NewsAI & DevelopmentOpen Source

MiniMax M3: Frontier Coding Model at 5% of Claude’s Price

MiniMax M3 launched today as the first open-weights model to combine three things that used to require a closed proprietary system: frontier coding performance, a one-million-token context window, and native multimodality. The API is live now. Open weights arrive in roughly ten days. Standard pricing is $0.60 per million input tokens — about 12% of what Claude Opus charges. For developers spending thousands per month on AI API costs, that math is worth paying attention to.

The benchmark case

MiniMax M3 scores 59.0% on SWE-Bench Pro, the benchmark that uses real GitHub issues from production repositories rather than synthetic problems. That number beats GPT-5.5 and Gemini 3.1 Pro. It trails Claude Opus 4.7, but the gap is smaller than the price gap would suggest.

On autonomous web browsing (BrowseComp), M3 scores 83.5 — above Opus 4.7’s 79.3. On Terminal-Bench 2.1, which tests agentic CLI task completion, it scores 66.0%. The MCP tool-use benchmark (MCP Atlas) comes in at 74.2%.

The long-horizon demos are harder to summarize but more revealing.

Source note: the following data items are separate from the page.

SRR9220022.asm1 (Gibbons-Lab/2021_microbiome_course_data): Exchange and demand reactions
Organism: an organism or community that the file does not name
306 reactions.

Boundary reactions, cytosol, leaves the system: 2-Octaprenyl-6-hydroxyphenol; P-Cresol; S-Adenosyl-4-methylthio-2-oxobutanoate; Lipoate (protein bound); Siroheme.
Boundary reactions, extracellular space, both ways: (S)-Propane-1,2-diol; 1,4-alpha-D-glucan; 2',3'-Cyclic AMP; 2',3'-Cyclic CMP; 2',3'-Cyclic GMP; 2',3'-Cyclic UMP; 2,5-diketo-D-gluconate; 2-Aminoethylphosphonate; 2-Dehydro-D-gluconate; 2 hydroxy 3 methyl butanoate; 2 hydroxy 3 methyl pentanoate; 2 Hydroxymethyl phenol; N 2 methyl 3 5 dinitrophenyl 4 methyl 3 5 dinitroaniline; 2 methylpropanoic acid; 2-Phosphoglycolate; 3,4-Dihydroxybenzoate; N N bis 3 5 dinitrotolyl amine; 3-Methylbutanoic acid; 3 methylbutanoic acid; 4-Aminobutanoate; 4-Amino-5-hydroxymethyl-2-methylpyrimidine; 4-Hydroxy-benzyl alcohol; 4-Hydroxybenzoate; 4-Hydroxyphenylacetate; Trans 4 Hydroxy L proline; 4 Oxopentanoate; 5'-deoxyribose; L-alanine-L-glutamate; L-Cysteate; 4-aminobenzoate-glutamate; L Arabinitol; Acetate; Acetaldehyde; N-Acetyl-D-glucosamine; N-Acetyl-D-mannosamine; N-Acetylneuraminate; R Acetoin; Acetamide; Adenine; Adenosine; 2-Oxoglutarate; Beta-Alanine; Ala L asp L; Ala L glu L; Ala-L-Thr-L; D-Alanine; L-Alanine; Ala-Gln; Ala-His; Ala-Leu; L-alanylglycine; Alginate 5 units of D mannuronate completelly acetylated; D-Allose; N-Acetyl-D-glucosamine(anhydrous)N-Acetylmuramic acid; L-Arabinose; Alpha-L-Arabinan (3 subunits); Arbutin; L-Arginine; L-Ascorbate; L-Asparagine; Arsenite; Arsenate; L-Aspartate; Biotin; Butyrate (n-C4:0); Benzoate; Calcium; L-Carnosine; Cellobiose; Cys Gly; Choline; Choline sulfate; N,N'-diacetylchitobiose; Citrate; Chloride; Carboxymycobactin T (R=8 carbon, final carbon is carboxyl group); CO2; Carbon monoxide; Co2+; Creatine cytosol; L-Carnitine; Copper; L-Cysteine; Cytidine; 2,3-dihydroxybenzoate; Diacetylchitobiose; Deoxyadenosine; DAMP; Decanoate (n-C10:0); DCMP; Deoxycytidine; Dextrin; DGMP; Deoxyguanosine; Dihydroxyacetone; 4,5-dihydroxy-2,3-pentanedione; DIMP C10H12N4O7P; Deoxyinosine; Deoxyribose; DTMP; DUMP; Deoxyuridine; 1-deoxy-D-xylulose; Enterochelin; Ethanolamine; Formaldehyde; Fe2+; Iron (Fe3+); Fe(III)dicitrate; 2-3-dihydroxybenzoylserine trimer-Fe-III; Ferrypyoverdine P putida KT2440 specific; Fe-enterobactin; Folate; Formate; D-Fructose; L-Fucose; Fumarate; Sn-Glycero-3-phosphocholine; Glycerophosphoglycerol; Sn-Glycero-3-phospho-1-inositol; Glycerophosphoserine; Beta D-Galactose; D-Galactose; D-Galactarate; D Galactarate; Galactomannan(n=4 repeat units mannose, alpha-1,4 man); Galactomannan(n=6 repeat units mannose, alpha-1,4 man); Galactitol; D-Galacturonate; D-Glucosamine; Glycolaldehyde; D-Glucose; Alpha D-glucose; Glucomannan (n=4 repeat units, glc beta-1,4 man); Glucomannan (n=6 repeat units, glc beta-1,4 man); D Gluconate; D-Glucuronate; L-Glutamine; L-Glutamate; Beta-1,3/1,4-glucan (Barley, n=4, Glc beta1->3,4 Glc); Beta-1,3/1,4-glucan (Barley, n=6, Glc beta1->3,4 Glc); Gly asn L; Gly asp L; Gly-Cys; Glycine; Gly-Gln; Gly glu L; Gly-Leu; Gly-Met; Gly-Phe.
Boundary reactions, extracellular space, both ways: Gly pro L C7H12N2O3; Gly-Tyr; D-Glyceraldehyde; Glycine betaine; Glycerol 2-phosphate; Glycerol 3-phosphate; Glycerol; Glycolate; Glycine-glycine-glutamine tripeptide; Oxidized glutathione; Reduced glutathione; Guanine; Hydrogen; Hydrogen peroxide; H2O; Hydrogen sulfide; H+; Hydroxylamine; Bicarbonate; L-Histidine; Hydroquinone; Hexanoate (n-C6:0); Hypoxanthine; Isobutanol; L-Isoleucine; IMP; Indole; Myo-Inositol; Inosine; Iron bound extracellular staphyloferrin A; Iron bound extracellular staphyloferrin B; Isovalerate; Potassium; D-Lactate; L-Lactate; Lactose; L-Leucine; Lipoate; Laminaribiose; L-Lysine; Lysine-glutamine-glycine tripeptide; L-Lyxose; M-Xylene; Alpha Methyl D glucoside; D-Malate; L-Malate; Maltose; Maltoheptaose; Maltohexaose; Maltotriose; Maltotetraose; D-Mannose; Mannobiose (beta-1,4); 2(alpha-D-Mannosyl)-D-glycerate; Mannotriose (beta-1,4); Mannotetraose; Beta Methylglucoside; Melibiose; Methanol; Met L ala L C8H16N2O3S; D-Methionine; L-Methionine; 1-O-methyl-Beta-D-glucuronate; L methionine R oxide; L Methionine S oxide; L-methionine-R-sulfoxide; L-Methionine Sulfoxide; Magnesium; Manganese; D-Mannitol; Molybdate; Methanesulfonate; Nitrogen; Ammonium; Nitrite; Nitrate; Nitric oxide; O2; Octadecenoate (n-C18:1); Octanoate (n-C8:0); L Ornithine; Ornithine; Oxalate; P-methyltoluene; Phenylacetaldehyde; Phenylethyl alcohol; Phenethylamine; L-Phenylalanine; Protoheme; Phosphate; Pimelate; Diphosphate; L-Proline; L-Prolinylglycine; Proline-histidine-glutamine tripeptide; Pentanoate; Putrescine; Pyoverdine P putida specific; Raffinose; D-Ribose; Riboflavin C17H20N4O6; L-Rhamnose; Sulfur; Salicylate; Salmochelin-S2-Fe-III; Salmochelin-S4; Salmochelin-S4-Fe-III; Salmochelin-SX; Salicin; D-Sorbitol; Selenate; D-Serine; L-Serine; Serine-glutamine-glycine tripeptide; Siroheme; Selenite; Sulfite; Sulfate; Spermidine; Staphyloferrin A; Staphyloferrin B; Succinate; Sucrose; D-tartrate; Taurine; Tagatose; Thiamin; L-Threonine; Thymine; Thymidine; 2 4 6 Trinitrotoluene; Toluene; Trehalose; L-Tryptophan; Thiosulfate; L-Tyrosine; UDP-N-acetyl-D-glucosamine; Undecaprenyl diphosphate; Undecaprenyl phosphate; Uracil; Urate; Urea; Uridine; L-Valine; Xanthine; Xanthosine 5'-phosphate; Xylotriose; D-Xylose; Xylan (4 backbone units, 1 glcur side chain); Xylobiose.
Boundary reactions, extracellular space, both ways: Zinc.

MiniMax ran M3 on a 12-hour paper reproduction task — it autonomously reproduced an ICLR 2025 Outstanding Paper Award winner, generating 18 commits and 23 experimental figures without human intervention. In a separate test, M3 optimized a CUDA kernel from 7.6% to 71.3% Hopper GPU hardware utilization over 24 hours and 147 attempts, with no reference solution provided. These are not benchmark numbers. They are evidence that the model can sustain coherent long-horizon work.

What you actually pay

Here is the current pricing landscape for frontier-class coding models:

ModelSWE-Bench ProInput per 1M tokensContext
MiniMax M359.0%$0.60 (std) / $0.30 (promo)1M tokens
Claude Opus 4.7~63%$5.00200K tokens
GPT-5.5~55%~$7.50128K tokens
Gemini 3.1 Pro~53%~$3.501M tokens

A task that processes 500,000 input tokens and generates 100,000 output tokens costs roughly $0.27 on M3 at promotional pricing, or $0.54 at standard rates. The same task on Claude Opus costs approximately $5.00. That is not a small difference for teams running hundreds or thousands of agent calls per day.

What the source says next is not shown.